• **WHAT IS NEEDED**:
Your answer should be one number: the count of lines in the records that include the word "group".

• **Source records**:
[Genes]
  PLA2G10BP (100652777): group 10 secretory phospholipase A2 [K01047; EC 3.1.1.4]
  CELA3A (10136): chymotrypsin like elastase 3A [K01345; EC 3.4.21.70]
  CEL (1056): carboxyl ester lipase [K12298; EC 3.1.1.3, 3.1.1.13]
  ADCY1 (107): adenylate cyclase 1 [K08041; EC 4.6.1.1]
  ADCY2 (108): adenylate cyclase 2 [K08042; EC 4.6.1.1]
  CFTR (1080): CF transmembrane conductance regulator [K05031; EC 5.6.1.6]
  ADCY3 (109): adenylate cyclase 3 [K08043; EC 4.6.1.1]
  ADCY5 (111): adenylate cyclase 5 [K08045; EC 4.6.1.1]
  ADCY6 (112): adenylate cyclase 6 [K08046; EC 4.6.1.1]
  ADCY7 (113): adenylate cyclase 7 [K08047; EC 4.6.1.1]
  CHRM3 (1131): cholinergic receptor muscarinic 3 [K04131]
  ADCY8 (114): adenylate cyclase 8 [K08048; EC 4.6.1.1]
  ADCY9 (115): adenylate cyclase 9 [K08049; EC 4.6.1.1]
  CLCA1 (1179): chloride channel accessory 1 [K05027]
  CPA1 (1357): carboxypeptidase A1 [K08779; EC 3.4.17.1]
  CPA2 (1358): carboxypeptidase A2 [K01298; EC 3.4.17.15]
  CPA3 (1359): carboxypeptidase A3 [K08780; EC 3.4.17.1]
  CPB1 (1360): carboxypeptidase B1 [K01291; EC 3.4.17.2]
  CPB2 (1361): carboxypeptidase B2 [K01300; EC 3.4.17.20]
  CTRB1 (1504): chymotrypsinogen B1 [K01310; EC 3.4.21.1]
  CTRL (1506): chymotrypsin like [K09632; EC 3.4.21.-]
  SLC26A3 (1811): solute carrier family 26 member 3 [K14078]
  ADCY4 (196883): adenylate cyclase 4 [K08044; EC 4.6.1.1]
  TPCN2 (219931): two pore segment channel 2 [K14077]
  CLCA4 (22802): chloride channel accessory 4 [K05030]
  PLCB1 (23236): phospholipase C beta 1 [K05858; EC 3.1.4.11]
  CELA3B (23436): chymotrypsin like elastase 3B [K01345; EC 3.4.21.70]
  ATP1B4 (23439): ATPase Na+/K+ transporting family member beta 4 [K01540]
  PLA2G2D (26279): phospholipase A2 group IID [K01047; EC 3.1.1.4]
  AMY1A (276): amylase alpha 1A [K01176; EC 3.2.1.1]
  AMY1B (277): amylase alpha 1B [K01176; EC 3.2.1.1]
  GNAQ (2776): G protein subunit alpha q [K04634]
  GNAS (2778): GNAS complex locus [K04632]
  AMY1C (278): amylase alpha 1C [K01176; EC 3.2.1.1]
  AMY2A (279): amylase alpha 2A [K01176; EC 3.2.1.1]
  AMY2B (280): amylase alpha 2B [K01176; EC 3.2.1.1]
  PLA2G2E (30814): phospholipase A2 group IIE [K01047; EC 3.1.1.4]
  ITPR1 (3708): inositol 1,4,5-trisphosphate receptor type 1 [K04958]
  ITPR2 (3709): inositol 1,4,5-trisphosphate receptor type 2 [K04959]
  ITPR3 (3710): inositol 1,4,5-trisphosphate receptor type 3 [K04960]
  KCNMA1 (3778): potassium calcium-activated channel subfamily M alpha 1 [K04936]
  KCNQ1 (3784): potassium voltage-gated channel subfamily Q member 1 [K04926]
  RHOA (387): ras homolog family member A [K04513]
  PLA2G2C (391013): phospholipase A2 group IIC [K01047; EC 3.1.1.4]
  RAB8A (4218): RAB8A, member RAS oncogene family [K07901]
  CTRB2 (440387): chymotrypsinogen B2 [K01310; EC 3.4.21.1]
  ATP1A1 (476): ATPase Na+/K+ transporting subunit alpha 1 [K01539; EC 7.2.2.13]
  ATP1A2 (477): ATPase Na+/K+ transporting subunit alpha 2 [K01539; EC 7.2.2.13]
  ATP1A3 (478): ATPase Na+/K+ transporting subunit alpha 3 [K01539; EC 7.2.2.13]
  ATP1A4 (480): ATPase Na+/K+ transporting subunit alpha 4 [K01539; EC 7.2.2.13]
  ATP1B1 (481): ATPase Na+/K+ transporting subunit beta 1 [K01540]
  ATP1B2 (482): ATPase Na+/K+ transporting subunit beta 2 [K01540]
  ATP1B3 (483): ATPase Na+/K+ transporting subunit beta 3 [K01540]
  FXYD2 (486): FXYD domain containing ion transport regulator 2 [K01538]
  ATP2A1 (487): ATPase sarcoplasmic/endoplasmic reticulum Ca2+ transporting 1 [K05853; EC 7.2.2.10]
  ATP2A2 (488): ATPase sarcoplasmic/endoplasmic reticulum Ca2+ transporting 2 [K05853; EC 7.2.2.10]
  ATP2A3 (489): ATPase sarcoplasmic/endoplasmic reticulum Ca2+ transporting 3 [K05853; EC 7.2.2.10]
  ATP2B1 (490): ATPase plasma membrane Ca2+ transporting 1 [K05850; EC 7.2.2.10]
  ATP2B2 (491): ATPase plasma membrane Ca2+ transporting 2 [K05850; EC 7.2.2.10]
  ATP2B3 (492): ATPase plasma membrane Ca2+ transporting 3 [K05850; EC 7.2.2.10]
  ATP2B4 (493): ATPase plasma membrane Ca2+ transporting 4 [K05850; EC 7.2.2.10]
  PLA2G3 (50487): phospholipase A2 group III [K01047; EC 3.1.1.4]
  CELA2B (51032): chymotrypsin like elastase 2B [K01346; EC 3.4.21.71]
  PLA2G1B (5319): phospholipase A2 group IB [K01047; EC 3.1.1.4]
  PLA2G2A (5320): phospholipase A2 group IIA [K01047; EC 3.1.1.4]
  PLA2G5 (5322): phospholipase A2 group V [K01047; EC 3.1.1.4]
  PLCB2 (5330): phospholipase C beta 2 [K05858; EC 3.1.4.11]
  PLCB3 (5331): phospholipase C beta 3 [K05858; EC 3.1.4.11]
  PLCB4 (5332): phospholipase C beta 4 [K05858; EC 3.1.4.11]
  PNLIP (5406): pancreatic lipase [K14073; EC 3.1.1.3]
  PNLIPRP1 (5407): pancreatic lipase related protein 1 [K14074; EC 3.1.1.3]
  PNLIPRP2 (5408): pancreatic lipase related protein 2 (gene/pseudogene) [K14075; EC 3.1.1.3]
  PRKCA (5578): protein kinase C alpha [K02677; EC 2.7.11.13]
  PRKCB (5579): protein kinase C beta [K02677, K19662; EC 2.7.11.13, 2.7.11.13]
  PRKCG (5582): protein kinase C gamma [K02677, K19663; EC 2.7.11.13, 2.7.11.13]
  PRSS1 (5644): serine protease 1 [K01312; EC 3.4.21.4]
  PRSS2 (5645): serine protease 2 [K01312; EC 3.4.21.4]
  PRSS3 (5646): serine protease 3 [K01312; EC 3.4.21.4]
  RAB27B (5874): RAB27B, member RAS oncogene family [K07886]
  RAC1 (5879): Rac family small GTPase 1 [K04392]
  RAP1A (5906): RAP1A, member of RAS oncogene family [K04353]
  RAP1B (5908): RAP1B, member of RAS oncogene family [K07836]
  RYR2 (6262): ryanodine receptor 2 [K04962]
  CELA2A (63036): chymotrypsin like elastase 2A [K01346; EC 3.4.21.71]
  SCT (6343): secretin [K05263]
  SCTR (6344): secretin receptor [K04588]
  PLA2G2F (64600): phospholipase A2 group IIF [K01047; EC 3.1.1.4]
  SLC4A2 (6522): solute carrier family 4 member 2 [K13855]
  SLC9A1 (6548): solute carrier family 9 member A1 [K05742]
  SLC12A2 (6558): solute carrier family 12 member 2 [K10951]
  BST1 (683): bone marrow stromal cell antigen 1 [K01242, K18152; EC 3.2.2.6, 2.4.99.20, 3.2.2.6, 2.4.99.20]
  TRPC1 (7220): transient receptor potential cation channel subfamily C member 1 [K04964]
  CA2 (760): carbonic anhydrase 2 [K18245; EC 4.2.1.1]
  PLA2G12A (81579): phospholipase A2 group XIIA [K01047; EC 3.1.1.4]
  PLA2G10 (8399): phospholipase A2 group X [K01047; EC 3.1.1.4]
  PLA2G12B (84647): phospholipase A2 group XIIB [K01047; EC 3.1.1.4]
  SLC4A4 (8671): solute carrier family 4 member 4 [K13575]
  RAB11A (8766): RAB11A, member RAS oncogene family [K07904]
  CCK (885): cholecystokinin [K05226]
  CCKAR (886): cholecystokinin A receptor [K04194]
  CD38 (952): CD38 molecule [K01242; EC 3.2.2.6, 2.4.99.20]
  RAB3D (9545): RAB3D, member RAS oncogene family [K07884]
  CLCA2 (9635): chloride channel accessory 2 [K05028]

• **RESPONSE BOX**:
12